## Work task
Transcribe the entries, keeping every character the same.

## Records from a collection
========

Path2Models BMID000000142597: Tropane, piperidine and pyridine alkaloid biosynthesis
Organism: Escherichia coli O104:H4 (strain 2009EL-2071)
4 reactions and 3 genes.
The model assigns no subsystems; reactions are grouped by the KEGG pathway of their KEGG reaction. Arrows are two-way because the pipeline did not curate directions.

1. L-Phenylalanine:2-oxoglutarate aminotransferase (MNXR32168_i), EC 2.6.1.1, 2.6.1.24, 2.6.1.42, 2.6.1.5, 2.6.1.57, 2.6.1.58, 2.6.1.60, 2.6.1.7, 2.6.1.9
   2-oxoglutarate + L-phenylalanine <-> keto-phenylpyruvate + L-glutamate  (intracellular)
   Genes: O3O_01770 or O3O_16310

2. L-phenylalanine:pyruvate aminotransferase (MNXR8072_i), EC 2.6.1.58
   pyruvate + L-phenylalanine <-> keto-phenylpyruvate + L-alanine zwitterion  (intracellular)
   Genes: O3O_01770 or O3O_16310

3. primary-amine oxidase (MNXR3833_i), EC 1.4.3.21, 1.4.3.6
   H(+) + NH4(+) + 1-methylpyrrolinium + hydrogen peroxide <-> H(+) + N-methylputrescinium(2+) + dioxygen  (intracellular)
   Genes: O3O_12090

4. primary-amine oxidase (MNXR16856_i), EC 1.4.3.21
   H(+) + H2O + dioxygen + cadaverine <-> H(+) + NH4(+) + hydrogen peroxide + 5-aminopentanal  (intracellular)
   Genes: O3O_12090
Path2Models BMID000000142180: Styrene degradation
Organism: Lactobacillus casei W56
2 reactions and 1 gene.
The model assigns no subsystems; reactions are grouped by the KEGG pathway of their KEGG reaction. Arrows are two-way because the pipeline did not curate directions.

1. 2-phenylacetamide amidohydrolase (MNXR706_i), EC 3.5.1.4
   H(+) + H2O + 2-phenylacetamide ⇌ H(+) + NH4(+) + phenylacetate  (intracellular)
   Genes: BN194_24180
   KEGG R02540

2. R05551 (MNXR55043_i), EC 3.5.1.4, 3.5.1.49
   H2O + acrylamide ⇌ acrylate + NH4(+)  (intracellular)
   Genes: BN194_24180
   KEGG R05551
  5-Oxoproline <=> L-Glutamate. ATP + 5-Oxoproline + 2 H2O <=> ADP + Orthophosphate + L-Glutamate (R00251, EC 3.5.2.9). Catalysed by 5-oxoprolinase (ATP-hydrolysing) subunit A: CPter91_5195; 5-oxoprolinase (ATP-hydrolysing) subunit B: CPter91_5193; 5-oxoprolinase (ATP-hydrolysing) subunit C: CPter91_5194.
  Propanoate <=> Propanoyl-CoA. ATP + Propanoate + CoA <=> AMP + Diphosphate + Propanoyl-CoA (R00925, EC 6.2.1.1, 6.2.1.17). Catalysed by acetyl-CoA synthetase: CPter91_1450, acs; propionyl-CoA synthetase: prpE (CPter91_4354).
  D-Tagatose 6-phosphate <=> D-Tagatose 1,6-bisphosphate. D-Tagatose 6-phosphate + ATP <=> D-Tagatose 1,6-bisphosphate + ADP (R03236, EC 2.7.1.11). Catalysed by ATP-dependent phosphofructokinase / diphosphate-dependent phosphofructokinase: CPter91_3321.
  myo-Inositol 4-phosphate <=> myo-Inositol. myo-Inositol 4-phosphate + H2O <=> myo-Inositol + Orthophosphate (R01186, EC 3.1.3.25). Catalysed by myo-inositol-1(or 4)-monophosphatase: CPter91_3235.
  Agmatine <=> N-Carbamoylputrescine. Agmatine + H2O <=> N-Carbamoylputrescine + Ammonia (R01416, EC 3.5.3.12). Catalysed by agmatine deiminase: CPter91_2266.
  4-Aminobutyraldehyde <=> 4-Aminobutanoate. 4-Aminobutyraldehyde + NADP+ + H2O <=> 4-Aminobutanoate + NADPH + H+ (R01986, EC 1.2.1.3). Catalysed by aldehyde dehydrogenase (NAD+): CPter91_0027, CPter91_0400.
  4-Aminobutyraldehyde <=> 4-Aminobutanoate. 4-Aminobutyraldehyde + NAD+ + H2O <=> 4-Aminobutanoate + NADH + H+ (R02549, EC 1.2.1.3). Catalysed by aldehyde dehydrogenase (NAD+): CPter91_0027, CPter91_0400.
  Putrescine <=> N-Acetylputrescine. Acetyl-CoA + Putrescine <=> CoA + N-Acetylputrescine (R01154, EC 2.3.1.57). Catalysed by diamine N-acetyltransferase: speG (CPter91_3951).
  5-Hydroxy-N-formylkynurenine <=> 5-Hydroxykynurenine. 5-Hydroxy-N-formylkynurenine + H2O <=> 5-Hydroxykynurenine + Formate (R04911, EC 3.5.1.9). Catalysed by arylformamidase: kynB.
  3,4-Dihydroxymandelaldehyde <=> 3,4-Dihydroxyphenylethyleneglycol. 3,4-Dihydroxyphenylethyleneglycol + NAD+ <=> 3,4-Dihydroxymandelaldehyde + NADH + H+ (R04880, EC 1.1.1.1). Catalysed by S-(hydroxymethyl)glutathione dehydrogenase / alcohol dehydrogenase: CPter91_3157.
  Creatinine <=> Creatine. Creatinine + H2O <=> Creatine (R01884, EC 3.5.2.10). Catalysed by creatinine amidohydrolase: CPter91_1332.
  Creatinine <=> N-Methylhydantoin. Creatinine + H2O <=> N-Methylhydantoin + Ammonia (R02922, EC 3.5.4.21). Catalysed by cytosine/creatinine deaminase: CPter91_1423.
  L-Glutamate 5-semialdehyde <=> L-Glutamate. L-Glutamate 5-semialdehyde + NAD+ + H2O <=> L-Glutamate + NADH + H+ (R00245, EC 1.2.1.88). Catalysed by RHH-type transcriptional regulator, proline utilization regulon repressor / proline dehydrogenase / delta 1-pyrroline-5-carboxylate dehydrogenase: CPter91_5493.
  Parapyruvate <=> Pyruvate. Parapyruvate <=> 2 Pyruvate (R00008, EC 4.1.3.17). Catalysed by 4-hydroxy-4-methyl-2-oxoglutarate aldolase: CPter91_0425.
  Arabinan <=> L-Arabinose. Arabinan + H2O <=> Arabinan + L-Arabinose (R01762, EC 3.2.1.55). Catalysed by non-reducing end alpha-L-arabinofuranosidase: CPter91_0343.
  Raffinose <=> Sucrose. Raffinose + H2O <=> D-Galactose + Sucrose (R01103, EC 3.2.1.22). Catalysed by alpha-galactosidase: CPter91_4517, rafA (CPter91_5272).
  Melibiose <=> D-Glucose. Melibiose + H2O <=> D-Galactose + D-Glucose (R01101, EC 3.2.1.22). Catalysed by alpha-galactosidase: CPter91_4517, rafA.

========

## Finished exercise
Path2Models BMID000000142597: Tropane, piperidine and pyridine alkaloid biosynthesis
Organism: Escherichia coli O104:H4 (strain 2009EL-2071)
4 reactions and 3 genes.
The model assigns no subsystems; reactions are grouped by the KEGG pathway of their KEGG reaction. Arrows are two-way because the pipeline did not curate directions.

1. L-Phenylalanine:2-oxoglutarate aminotransferase (MNXR32168_i), EC 2.6.1.1, 2.6.1.24, 2.6.1.42, 2.6.1.5, 2.6.1.57, 2.6.1.58, 2.6.1.60, 2.6.1.7, 2.6.1.9
   2-oxoglutarate + L-phenylalanine <-> keto-phenylpyruvate + L-glutamate  (intracellular)
   Genes: O3O_01770 or O3O_16310

2. L-phenylalanine:pyruvate aminotransferase (MNXR8072_i), EC 2.6.1.58
   pyruvate + L-phenylalanine <-> keto-phenylpyruvate + L-alanine zwitterion  (intracellular)
   Genes: O3O_01770 or O3O_16310

3. primary-amine oxidase (MNXR3833_i), EC 1.4.3.21, 1.4.3.6
   H(+) + NH4(+) + 1-methylpyrrolinium + hydrogen peroxide <-> H(+) + N-methylputrescinium(2+) + dioxygen  (intracellular)
   Genes: O3O_12090

4. primary-amine oxidase (MNXR16856_i), EC 1.4.3.21
   H(+) + H2O + dioxygen + cadaverine <-> H(+) + NH4(+) + hydrogen peroxide + 5-aminopentanal  (intracellular)
   Genes: O3O_12090
Path2Models BMID000000142180: Styrene degradation
Organism: Lactobacillus casei W56
2 reactions and 1 gene.
The model assigns no subsystems; reactions are grouped by the KEGG pathway of their KEGG reaction. Arrows are two-way because the pipeline did not curate directions.

1. 2-phenylacetamide amidohydrolase (MNXR706_i), EC 3.5.1.4
   H(+) + H2O + 2-phenylacetamide ⇌ H(+) + NH4(+) + phenylacetate  (intracellular)
   Genes: BN194_24180
   KEGG R02540

2. R05551 (MNXR55043_i), EC 3.5.1.4, 3.5.1.49
   H2O + acrylamide ⇌ acrylate + NH4(+)  (intracellular)
   Genes: BN194_24180
   KEGG R05551
  5-Oxoproline <=> L-Glutamate. ATP + 5-Oxoproline + 2 H2O <=> ADP + Orthophosphate + L-Glutamate (R00251, EC 3.5.2.9). Catalysed by 5-oxoprolinase (ATP-hydrolysing) subunit A: CPter91_5195; 5-oxoprolinase (ATP-hydrolysing) subunit B: CPter91_5193; 5-oxoprolinase (ATP-hydrolysing) subunit C: CPter91_5194.
  Propanoate <=> Propanoyl-CoA. ATP + Propanoate + CoA <=> AMP + Diphosphate + Propanoyl-CoA (R00925, EC 6.2.1.1, 6.2.1.17). Catalysed by acetyl-CoA synthetase: CPter91_1450, acs; propionyl-CoA synthetase: prpE (CPter91_4354).
  D-Tagatose 6-phosphate <=> D-Tagatose 1,6-bisphosphate. D-Tagatose 6-phosphate + ATP <=> D-Tagatose 1,6-bisphosphate + ADP (R03236, EC 2.7.1.11). Catalysed by ATP-dependent phosphofructokinase / diphosphate-dependent phosphofructokinase: CPter91_3321.
  myo-Inositol 4-phosphate <=> myo-Inositol. myo-Inositol 4-phosphate + H2O <=> myo-Inositol + Orthophosphate (R01186, EC 3.1.3.25). Catalysed by myo-inositol-1(or 4)-monophosphatase: CPter91_3235.
  Agmatine <=> N-Carbamoylputrescine. Agmatine + H2O <=> N-Carbamoylputrescine + Ammonia (R01416, EC 3.5.3.12). Catalysed by agmatine deiminase: CPter91_2266.
  4-Aminobutyraldehyde <=> 4-Aminobutanoate. 4-Aminobutyraldehyde + NADP+ + H2O <=> 4-Aminobutanoate + NADPH + H+ (R01986, EC 1.2.1.3). Catalysed by aldehyde dehydrogenase (NAD+): CPter91_0027, CPter91_0400.
  4-Aminobutyraldehyde <=> 4-Aminobutanoate. 4-Aminobutyraldehyde + NAD+ + H2O <=> 4-Aminobutanoate + NADH + H+ (R02549, EC 1.2.1.3). Catalysed by aldehyde dehydrogenase (NAD+): CPter91_0027, CPter91_0400.
  Putrescine <=> N-Acetylputrescine. Acetyl-CoA + Putrescine <=> CoA + N-Acetylputrescine (R01154, EC 2.3.1.57). Catalysed by diamine N-acetyltransferase: speG (CPter91_3951).
  5-Hydroxy-N-formylkynurenine <=> 5-Hydroxykynurenine. 5-Hydroxy-N-formylkynurenine + H2O <=> 5-Hydroxykynurenine + Formate (R04911, EC 3.5.1.9). Catalysed by arylformamidase: kynB.
  3,4-Dihydroxymandelaldehyde <=> 3,4-Dihydroxyphenylethyleneglycol. 3,4-Dihydroxyphenylethyleneglycol + NAD+ <=> 3,4-Dihydroxymandelaldehyde + NADH + H+ (R04880, EC 1.1.1.1). Catalysed by S-(hydroxymethyl)glutathione dehydrogenase / alcohol dehydrogenase: CPter91_3157.
  Creatinine <=> Creatine. Creatinine + H2O <=> Creatine (R01884, EC 3.5.2.10). Catalysed by creatinine amidohydrolase: CPter91_1332.
  Creatinine <=> N-Methylhydantoin. Creatinine + H2O <=> N-Methylhydantoin + Ammonia (R02922, EC 3.5.4.21). Catalysed by cytosine/creatinine deaminase: CPter91_1423.
  L-Glutamate 5-semialdehyde <=> L-Glutamate. L-Glutamate 5-semialdehyde + NAD+ + H2O <=> L-Glutamate + NADH + H+ (R00245, EC 1.2.1.88). Catalysed by RHH-type transcriptional regulator, proline utilization regulon repressor / proline dehydrogenase / delta 1-pyrroline-5-carboxylate dehydrogenase: CPter91_5493.
  Parapyruvate <=> Pyruvate. Parapyruvate <=> 2 Pyruvate (R00008, EC 4.1.3.17). Catalysed by 4-hydroxy-4-methyl-2-oxoglutarate aldolase: CPter91_0425.
  Arabinan <=> L-Arabinose. Arabinan + H2O <=> Arabinan + L-Arabinose (R01762, EC 3.2.1.55). Catalysed by non-reducing end alpha-L-arabinofuranosidase: CPter91_0343.
  Raffinose <=> Sucrose. Raffinose + H2O <=> D-Galactose + Sucrose (R01103, EC 3.2.1.22). Catalysed by alpha-galactosidase: CPter91_4517, rafA (CPter91_5272).
  Melibiose <=> D-Glucose. Melibiose + H2O <=> D-Galactose + D-Glucose (R01101, EC 3.2.1.22). Catalysed by alpha-galactosidase: CPter91_4517, rafA.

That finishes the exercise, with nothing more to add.